▶ [EXERCISE INSTRUCTIONS]: Reproduce the first line of the entries that follow and each later line, word for word, ending with the one containing "- 2-Phospho-D-glycerate ⇌ 3-Phosphoglycerate".

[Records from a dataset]
One subsystem of KBase model GCF_000230895.2, a genome-scale metabolic model of Mycolicibacterium rhodesiae NBB3: 18 reactions and 57 genes.
The model file names no subsystems; reactions are grouped by the subsystem or pathway that their identifiers have in BiGG, VMH, KEGG or MetaCyc.

- NAD + Phosphate + Glyceraldehyde3-phosphate ⇌ NADH + H+ + 1,3-Bisphospho-D-glycerate in the cytosol. D-Glyceraldehyde-3-phosphate:NAD+ oxidoreductase(phosphorylating) (EC 1.2.1.12, 1.2.1.59), encoded by MYCRHN_RS00135 and MYCRHN_RS26030.
- ATP + 3-Phosphoglycerate ⇌ ADP + 1,3-Bisphospho-D-glycerate in the cytosol. ATP:3-phospho-D-glycerate 1-phosphotransferase (EC 2.7.2.3), encoded by MYCRHN_RS26025.
- H2O + 1,3-Bisphospho-D-glycerate → Phosphate + H+ + 3-Phosphoglycerate in the cytosol. 3-Phospho-D-glyceroyl phosphate phosphohydrolase (EC 3.6.1.7), encoded by MYCRHN_RS28640.
- 2-Phospho-D-glycerate ⇌ 3-Phosphoglycerate in the cytosol. 2-Phospho-D-glycerate 2,3-phosphomutase (EC 5.4.2.1, 5.4.2.11, 5.4.2.12), encoded by MYCRHN_RS05495 and MYCRHN_RS20625.
- Oxaloacetate + GTP → CO2 + GDP + Phosphoenolpyruvate in the cytosol. GTP:oxaloacetate carboxy-lyase (adding GTP;phosphoenolpyruvate-forming) (EC 4.1.1.32), encoded by MYCRHN_RS07500.
- ATP + Pyruvate ⇌ ADP + Phosphoenolpyruvate + H+ in the cytosol. ATP:pyruvate 2-O-phosphotransferase (EC 2.7.1.40), encoded by MYCRHN_RS22280.
- 2-Phospho-D-glycerate ⇌ H2O + Phosphoenolpyruvate in the cytosol. 2-phospho-D-glycerate hydro-lyase (phosphoenolpyruvate-forming) (EC 4.2.1.11), encoded by MYCRHN_RS16660.
- NAD + L-Lactate ⇌ NADH + Pyruvate + H+ in the cytosol. (S)-Lactate:NAD+ oxidoreductase (EC 1.1.1.27), encoded by MYCRHN_RS23695.
- Pyruvate + TPP + H+ → CO2 + 2-Hydroxyethyl-ThPP in the cytosol. pyruvate:thiamin diphosphate acetaldehydetransferase (decarboxylating) (EC 1.2.4.1, 2.2.1.6, 4.1.1.1), encoded by (MYCRHN_RS28955 and MYCRHN_RS28950) or MYCRHN_RS21610.
- Lipoamide + 2-Hydroxyethyl-ThPP ⇌ TPP + S-Acetyldihydrolipoamide in the cytosol. 2-(alpha-Hydroxyethyl)thiamine diphosphate:lipoamide (EC 1.2.4.1), encoded by MYCRHN_RS21610.
- Glyceraldehyde3-phosphate ⇌ Glycerone-phosphate in the cytosol. D-glyceraldehyde-3-phosphate aldose-ketose-isomerase (EC 5.3.1.1), encoded by MYCRHN_RS20250 or MYCRHN_RS26020.
- NAD + Ethanol ⇌ NADH + H+ + Acetaldehyde in the cytosol. Ethanol:NAD+ oxidoreductase (EC 1.1.1.1, 1.1.1.71), encoded by MYCRHN_RS01815 and MYCRHN_RS23615 and MYCRHN_RS03570 and MYCRHN_RS30565 and MYCRHN_RS23120 and MYCRHN_RS25490 and MYCRHN_RS28070 and MYCRHN_RS25320 and MYCRHN_RS14955 and MYCRHN_RS25120 and MYCRHN_RS29185 and MYCRHN_RS11770 and MYCRHN_RS17030 and MYCRHN_RS14705 and MYCRHN_RS14750 and MYCRHN_RS07835.
- H2O + NAD + Acetaldehyde → NADH + Acetate + 2 H+ in the cytosol. Acetaldehyde:NAD+ oxidoreductase (EC 1.2.1.3, 1.2.1.5), encoded by MYCRHN_RS00410 and MYCRHN_RS14760 and MYCRHN_RS05810 and MYCRHN_RS29525 and MYCRHN_RS23195 and MYCRHN_RS15460 and MYCRHN_RS30560 and MYCRHN_RS05605 and MYCRHN_RS19640 and MYCRHN_RS05850 and MYCRHN_RS15255 and MYCRHN_RS07375 and MYCRHN_RS14660 and MYCRHN_RS13295 and MYCRHN_RS07930 and MYCRHN_RS14835 and MYCRHN_RS11805 and MYCRHN_RS28445 and MYCRHN_RS28145.
- ATP + CoA + Acetate ⇌ PPi + AMP + Acetyl-CoA + H+ in the cytosol. Acetate:CoA ligase (AMP-forming) (EC 6.2.1.1), encoded by MYCRHN_RS10505 and MYCRHN_RS14965 and MYCRHN_RS16730 and MYCRHN_RS14695.
- Glucose-1-phosphate ⇌ D-glucose-6-phosphate in the cytosol. alpha-D-Glucose 1-phosphate 1,6-phosphomutase (EC 5.4.2.2, 5.4.2.5), encoded by MYCRHN_RS30010.
- D-glucose-6-phosphate ⇌ beta-D-Glucose 6-phosphate in the cytosol. alpha-D-Glucose 6-phosphate ketol-isomerase (EC 5.1.3.15, 5.3.1.9), encoded by MYCRHN_RS16095.
- beta-D-Glucose 6-phosphate ⇌ D-fructose-6-phosphate in the cytosol. beta-D-Glucose 6-phosphate ketol-isomerase (EC 5.3.1.9), encoded by MYCRHN_RS16095.
- D-Glucose ⇌ beta-D-Glucose in the cytosol. D-glucose 1-epimerase (EC 5.1.3.3), encoded by MYCRHN_RS06560.

Genes: MYCRHN_RS21610, MYCRHN_RS22280, MYCRHN_RS00135, MYCRHN_RS26030, MYCRHN_RS00410, MYCRHN_RS14760, MYCRHN_RS05810, MYCRHN_RS29525, MYCRHN_RS23195, MYCRHN_RS15460, MYCRHN_RS30560, MYCRHN_RS05605, MYCRHN_RS19640, MYCRHN_RS05850, MYCRHN_RS15255, MYCRHN_RS07375, MYCRHN_RS14660, MYCRHN_RS13295, MYCRHN_RS07930, MYCRHN_RS14835, MYCRHN_RS11805, MYCRHN_RS28445, MYCRHN_RS28145, MYCRHN_RS07500, MYCRHN_RS16095, MYCRHN_RS23695, MYCRHN_RS20250, MYCRHN_RS26020, MYCRHN_RS26025, MYCRHN_RS05495, MYCRHN_RS20625, MYCRHN_RS28640, MYCRHN_RS01815, MYCRHN_RS23615, MYCRHN_RS03570, MYCRHN_RS30565, MYCRHN_RS23120, MYCRHN_RS25490, MYCRHN_RS28070, MYCRHN_RS25320, MYCRHN_RS14955, MYCRHN_RS25120, MYCRHN_RS29185, MYCRHN_RS11770, MYCRHN_RS17030, MYCRHN_RS14705, MYCRHN_RS14750, MYCRHN_RS07835, MYCRHN_RS28955, MYCRHN_RS28950, MYCRHN_RS16660, MYCRHN_RS10505, MYCRHN_RS14965, MYCRHN_RS16730, MYCRHN_RS14695, MYCRHN_RS30010, MYCRHN_RS06560

Subsystem: Glycolysis / Gluconeogenesis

▶ [RESPONSE FOR THIS EXERCISE]:
One subsystem of KBase model GCF_000230895.2, a genome-scale metabolic model of Mycolicibacterium rhodesiae NBB3: 18 reactions and 57 genes.
The model file names no subsystems; reactions are grouped by the subsystem or pathway that their identifiers have in BiGG, VMH, KEGG or MetaCyc.

- NAD + Phosphate + Glyceraldehyde3-phosphate ⇌ NADH + H+ + 1,3-Bisphospho-D-glycerate in the cytosol. D-Glyceraldehyde-3-phosphate:NAD+ oxidoreductase(phosphorylating) (EC 1.2.1.12, 1.2.1.59), encoded by MYCRHN_RS00135 and MYCRHN_RS26030.
- ATP + 3-Phosphoglycerate ⇌ ADP + 1,3-Bisphospho-D-glycerate in the cytosol. ATP:3-phospho-D-glycerate 1-phosphotransferase (EC 2.7.2.3), encoded by MYCRHN_RS26025.
- H2O + 1,3-Bisphospho-D-glycerate → Phosphate + H+ + 3-Phosphoglycerate in the cytosol. 3-Phospho-D-glyceroyl phosphate phosphohydrolase (EC 3.6.1.7), encoded by MYCRHN_RS28640.
- 2-Phospho-D-glycerate ⇌ 3-Phosphoglycerate in the cytosol. 2-Phospho-D-glycerate 2,3-phosphomutase (EC 5.4.2.1, 5.4.2.11, 5.4.2.12), encoded by MYCRHN_RS05495 and MYCRHN_RS20625.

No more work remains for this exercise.